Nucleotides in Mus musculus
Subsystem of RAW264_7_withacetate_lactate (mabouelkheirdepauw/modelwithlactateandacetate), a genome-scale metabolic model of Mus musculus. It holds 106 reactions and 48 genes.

==

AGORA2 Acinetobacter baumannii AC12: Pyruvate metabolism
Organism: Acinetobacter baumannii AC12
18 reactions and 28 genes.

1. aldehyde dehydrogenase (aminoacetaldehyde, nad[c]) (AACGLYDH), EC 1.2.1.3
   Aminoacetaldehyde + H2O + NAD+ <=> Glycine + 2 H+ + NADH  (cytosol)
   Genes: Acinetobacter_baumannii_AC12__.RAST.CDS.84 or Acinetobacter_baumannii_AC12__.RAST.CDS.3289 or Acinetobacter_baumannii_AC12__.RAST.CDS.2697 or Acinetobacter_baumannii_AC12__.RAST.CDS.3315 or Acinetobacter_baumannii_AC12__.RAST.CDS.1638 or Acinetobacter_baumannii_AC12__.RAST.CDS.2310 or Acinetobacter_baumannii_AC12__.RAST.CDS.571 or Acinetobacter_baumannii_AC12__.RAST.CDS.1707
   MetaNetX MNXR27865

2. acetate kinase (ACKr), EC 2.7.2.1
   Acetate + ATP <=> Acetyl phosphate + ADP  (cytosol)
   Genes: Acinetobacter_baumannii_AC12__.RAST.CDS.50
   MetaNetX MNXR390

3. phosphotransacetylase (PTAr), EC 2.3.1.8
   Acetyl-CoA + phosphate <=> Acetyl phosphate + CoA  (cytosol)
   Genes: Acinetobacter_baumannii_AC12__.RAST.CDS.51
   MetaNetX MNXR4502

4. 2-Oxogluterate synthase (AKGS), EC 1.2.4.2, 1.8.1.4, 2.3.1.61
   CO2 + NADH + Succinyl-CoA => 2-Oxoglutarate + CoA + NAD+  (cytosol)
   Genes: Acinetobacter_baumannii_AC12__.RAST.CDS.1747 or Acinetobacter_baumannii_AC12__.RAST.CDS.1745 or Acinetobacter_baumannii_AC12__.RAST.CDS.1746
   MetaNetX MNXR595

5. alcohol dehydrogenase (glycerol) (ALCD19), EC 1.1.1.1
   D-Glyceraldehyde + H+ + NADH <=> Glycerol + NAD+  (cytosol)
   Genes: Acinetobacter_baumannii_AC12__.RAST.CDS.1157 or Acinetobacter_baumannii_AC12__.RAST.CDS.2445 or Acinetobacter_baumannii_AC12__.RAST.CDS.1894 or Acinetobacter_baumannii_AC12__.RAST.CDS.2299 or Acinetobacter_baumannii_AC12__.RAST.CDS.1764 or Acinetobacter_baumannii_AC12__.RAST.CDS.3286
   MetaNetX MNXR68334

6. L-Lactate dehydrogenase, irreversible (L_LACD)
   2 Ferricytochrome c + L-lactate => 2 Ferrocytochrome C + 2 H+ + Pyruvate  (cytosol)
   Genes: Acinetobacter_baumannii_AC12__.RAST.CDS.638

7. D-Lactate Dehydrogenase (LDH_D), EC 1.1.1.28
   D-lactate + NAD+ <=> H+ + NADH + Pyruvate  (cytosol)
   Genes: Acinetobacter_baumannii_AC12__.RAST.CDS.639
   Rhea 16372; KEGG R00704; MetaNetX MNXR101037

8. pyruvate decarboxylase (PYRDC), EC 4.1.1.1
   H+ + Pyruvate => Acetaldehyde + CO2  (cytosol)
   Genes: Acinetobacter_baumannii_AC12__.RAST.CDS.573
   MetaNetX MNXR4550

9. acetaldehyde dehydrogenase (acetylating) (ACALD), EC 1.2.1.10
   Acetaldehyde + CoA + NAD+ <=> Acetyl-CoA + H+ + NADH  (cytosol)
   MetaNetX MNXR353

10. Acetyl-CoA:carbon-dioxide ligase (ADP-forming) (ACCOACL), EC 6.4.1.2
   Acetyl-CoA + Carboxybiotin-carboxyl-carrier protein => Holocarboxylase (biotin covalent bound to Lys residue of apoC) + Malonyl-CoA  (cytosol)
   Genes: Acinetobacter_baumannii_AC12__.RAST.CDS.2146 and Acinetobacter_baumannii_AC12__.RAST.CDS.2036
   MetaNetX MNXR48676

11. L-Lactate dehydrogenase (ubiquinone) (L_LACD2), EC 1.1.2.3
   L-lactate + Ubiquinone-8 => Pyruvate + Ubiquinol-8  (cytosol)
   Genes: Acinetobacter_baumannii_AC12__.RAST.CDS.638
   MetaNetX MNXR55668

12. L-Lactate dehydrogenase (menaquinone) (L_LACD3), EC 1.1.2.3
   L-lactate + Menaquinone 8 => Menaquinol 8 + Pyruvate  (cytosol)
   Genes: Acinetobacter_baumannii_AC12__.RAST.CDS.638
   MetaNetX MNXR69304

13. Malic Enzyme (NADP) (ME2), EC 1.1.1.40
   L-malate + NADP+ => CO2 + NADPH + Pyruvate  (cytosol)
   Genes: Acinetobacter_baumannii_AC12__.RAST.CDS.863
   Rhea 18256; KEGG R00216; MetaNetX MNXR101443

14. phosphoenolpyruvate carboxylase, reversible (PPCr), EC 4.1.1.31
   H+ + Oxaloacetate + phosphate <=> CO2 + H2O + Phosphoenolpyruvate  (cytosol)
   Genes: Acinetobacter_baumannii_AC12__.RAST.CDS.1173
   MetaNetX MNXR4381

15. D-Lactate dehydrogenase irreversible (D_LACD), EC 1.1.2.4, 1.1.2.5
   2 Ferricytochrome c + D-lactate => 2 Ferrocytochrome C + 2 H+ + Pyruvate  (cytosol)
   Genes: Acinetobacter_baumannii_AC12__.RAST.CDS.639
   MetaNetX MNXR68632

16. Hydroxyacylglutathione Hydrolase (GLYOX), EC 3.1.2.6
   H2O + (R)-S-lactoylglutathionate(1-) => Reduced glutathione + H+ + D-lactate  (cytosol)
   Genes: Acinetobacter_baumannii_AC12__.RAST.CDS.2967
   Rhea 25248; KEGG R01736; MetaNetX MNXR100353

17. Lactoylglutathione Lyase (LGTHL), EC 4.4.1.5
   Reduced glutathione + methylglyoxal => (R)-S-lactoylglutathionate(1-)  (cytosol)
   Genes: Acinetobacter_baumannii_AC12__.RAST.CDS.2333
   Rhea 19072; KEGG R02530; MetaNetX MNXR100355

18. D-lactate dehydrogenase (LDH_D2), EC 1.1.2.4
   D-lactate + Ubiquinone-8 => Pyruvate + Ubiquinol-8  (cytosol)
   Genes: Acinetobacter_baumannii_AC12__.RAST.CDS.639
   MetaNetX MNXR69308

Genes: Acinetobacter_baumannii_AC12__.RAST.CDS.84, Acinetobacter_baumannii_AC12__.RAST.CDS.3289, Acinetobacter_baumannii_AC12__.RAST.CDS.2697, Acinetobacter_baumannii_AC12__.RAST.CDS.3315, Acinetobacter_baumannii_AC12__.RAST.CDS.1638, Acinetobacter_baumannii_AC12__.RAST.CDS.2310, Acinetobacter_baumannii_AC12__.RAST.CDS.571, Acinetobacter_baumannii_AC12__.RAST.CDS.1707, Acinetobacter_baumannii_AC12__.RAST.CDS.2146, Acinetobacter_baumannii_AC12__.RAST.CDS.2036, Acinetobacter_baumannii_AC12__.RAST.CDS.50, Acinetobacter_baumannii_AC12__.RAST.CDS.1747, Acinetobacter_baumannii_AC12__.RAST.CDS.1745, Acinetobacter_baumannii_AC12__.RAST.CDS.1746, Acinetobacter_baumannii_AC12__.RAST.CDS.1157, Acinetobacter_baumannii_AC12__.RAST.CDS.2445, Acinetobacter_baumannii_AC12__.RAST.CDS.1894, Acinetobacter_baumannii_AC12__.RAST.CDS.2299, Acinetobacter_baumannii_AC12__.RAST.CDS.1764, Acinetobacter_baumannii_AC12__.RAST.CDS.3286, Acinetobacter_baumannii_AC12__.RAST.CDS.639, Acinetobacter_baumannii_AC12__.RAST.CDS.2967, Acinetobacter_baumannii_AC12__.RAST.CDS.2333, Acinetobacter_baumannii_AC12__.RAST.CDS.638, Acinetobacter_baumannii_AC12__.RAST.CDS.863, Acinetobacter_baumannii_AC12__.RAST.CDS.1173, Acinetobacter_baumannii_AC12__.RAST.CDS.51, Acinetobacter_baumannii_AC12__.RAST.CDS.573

==

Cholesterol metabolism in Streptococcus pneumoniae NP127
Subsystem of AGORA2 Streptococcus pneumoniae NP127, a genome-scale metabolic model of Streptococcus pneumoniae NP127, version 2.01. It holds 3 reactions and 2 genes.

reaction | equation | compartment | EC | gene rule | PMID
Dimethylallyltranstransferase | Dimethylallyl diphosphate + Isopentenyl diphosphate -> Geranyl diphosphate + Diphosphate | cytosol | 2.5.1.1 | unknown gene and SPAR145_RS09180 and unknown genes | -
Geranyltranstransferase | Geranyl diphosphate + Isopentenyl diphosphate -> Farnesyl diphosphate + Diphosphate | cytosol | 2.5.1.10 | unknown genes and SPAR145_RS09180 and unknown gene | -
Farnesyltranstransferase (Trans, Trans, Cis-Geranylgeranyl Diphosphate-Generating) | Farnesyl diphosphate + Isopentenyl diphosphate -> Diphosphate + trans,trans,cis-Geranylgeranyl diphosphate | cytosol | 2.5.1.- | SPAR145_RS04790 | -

Aim of the exercise: In the material above, locate the line containing "Organism: Acinetobacter baumannii AC12" and the line containing "MetaNetX MNXR27865". Transcribe exactly those two lines and every line between them, and nothing more.

Output for this task:
Organism: Acinetobacter baumannii AC12
18 reactions and 28 genes.

1. aldehyde dehydrogenase (aminoacetaldehyde, nad[c]) (AACGLYDH), EC 1.2.1.3
   Aminoacetaldehyde + H2O + NAD+ <=> Glycine + 2 H+ + NADH  (cytosol)
   Genes: Acinetobacter_baumannii_AC12__.RAST.CDS.84 or Acinetobacter_baumannii_AC12__.RAST.CDS.3289 or Acinetobacter_baumannii_AC12__.RAST.CDS.2697 or Acinetobacter_baumannii_AC12__.RAST.CDS.3315 or Acinetobacter_baumannii_AC12__.RAST.CDS.1638 or Acinetobacter_baumannii_AC12__.RAST.CDS.2310 or Acinetobacter_baumannii_AC12__.RAST.CDS.571 or Acinetobacter_baumannii_AC12__.RAST.CDS.1707
   MetaNetX MNXR27865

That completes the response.